*Problem details*
Under no circumstances alter the records; copy each one exactly.
----------------
Pathway figure: DMix regulates hepatic gluconeogenesis in diabetic rats via the PI3K/Akt signaling pathway
Paper: Dendrobium mixture regulates hepatic gluconeogenesis in diabetic rats via the phosphoinositide-3-kinase/protein kinase B signaling pathway. Xinjun Lin, et al. Exp Ther Med. 2018 Jul;16(1):204-212. PMC5995077, Figure 7
Automatic matches of the figure's words to Homo sapiens gene names (unchecked): INS, INSR, FOXO1

Caption: DMix regulates hepatic gluconeogenesis in diabetic rats via the PI3K/Akt signaling pathway. Ins, insulin; InsR, insulin receptor β; PI3K, phosphoinositide-3-kinase; Akt, protein kinase B; FoxO1, forkhead box protein O1; PEPCK, phosphoenolpyruvate carboxykinase; G6Pase, glucose 6-phosphatase.
Curated chemical-gene interactions, Comparative Toxicogenomics Database
Organism: Homo sapiens

The compound results in decreased expression of protein:
- MMP26, MMP9, TIMP1 (PMID 19652986)

The compound affects the expression of protein:
- TIMP3 (PMID 19652986)

Compound: Immunosuppressive Agents (MeSH D007166)
UTS2: pathway-derived functional interactions
Reactome functional interaction network. Organism: Homo sapiens.

- UTS2 is acted on by [catalysis, shared input] CYSLTR1, CYSLTR2.
- UTS2 is functionally linked, without direction, to [same complex, shared input] GNA11, GNA14, GNA15, GNAQ, GNB1, GNG2, UTS2R.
----------------
*Output for this task*
Pathway figure: DMix regulates hepatic gluconeogenesis in diabetic rats via the PI3K/Akt signaling pathway
Paper: Dendrobium mixture regulates hepatic gluconeogenesis in diabetic rats via the phosphoinositide-3-kinase/protein kinase B signaling pathway. Xinjun Lin, et al. Exp Ther Med. 2018 Jul;16(1):204-212. PMC5995077, Figure 7
Automatic matches of the figure's words to Homo sapiens gene names (unchecked): INS, INSR, FOXO1

Caption: DMix regulates hepatic gluconeogenesis in diabetic rats via the PI3K/Akt signaling pathway. Ins, insulin; InsR, insulin receptor β; PI3K, phosphoinositide-3-kinase; Akt, protein kinase B; FoxO1, forkhead box protein O1; PEPCK, phosphoenolpyruvate carboxykinase; G6Pase, glucose 6-phosphatase.
Curated chemical-gene interactions, Comparative Toxicogenomics Database
Organism: Homo sapiens

The compound results in decreased expression of protein:
- MMP26, MMP9, TIMP1 (PMID 19652986)

The compound affects the expression of protein:
- TIMP3 (PMID 19652986)

Compound: Immunosuppressive Agents (MeSH D007166)
UTS2: pathway-derived functional interactions
Reactome functional interaction network. Organism: Homo sapiens.

- UTS2 is acted on by [catalysis, shared input] CYSLTR1, CYSLTR2.
- UTS2 is functionally linked, without direction, to [same complex, shared input] GNA11, GNA14, GNA15, GNAQ, GNB1, GNG2, UTS2R.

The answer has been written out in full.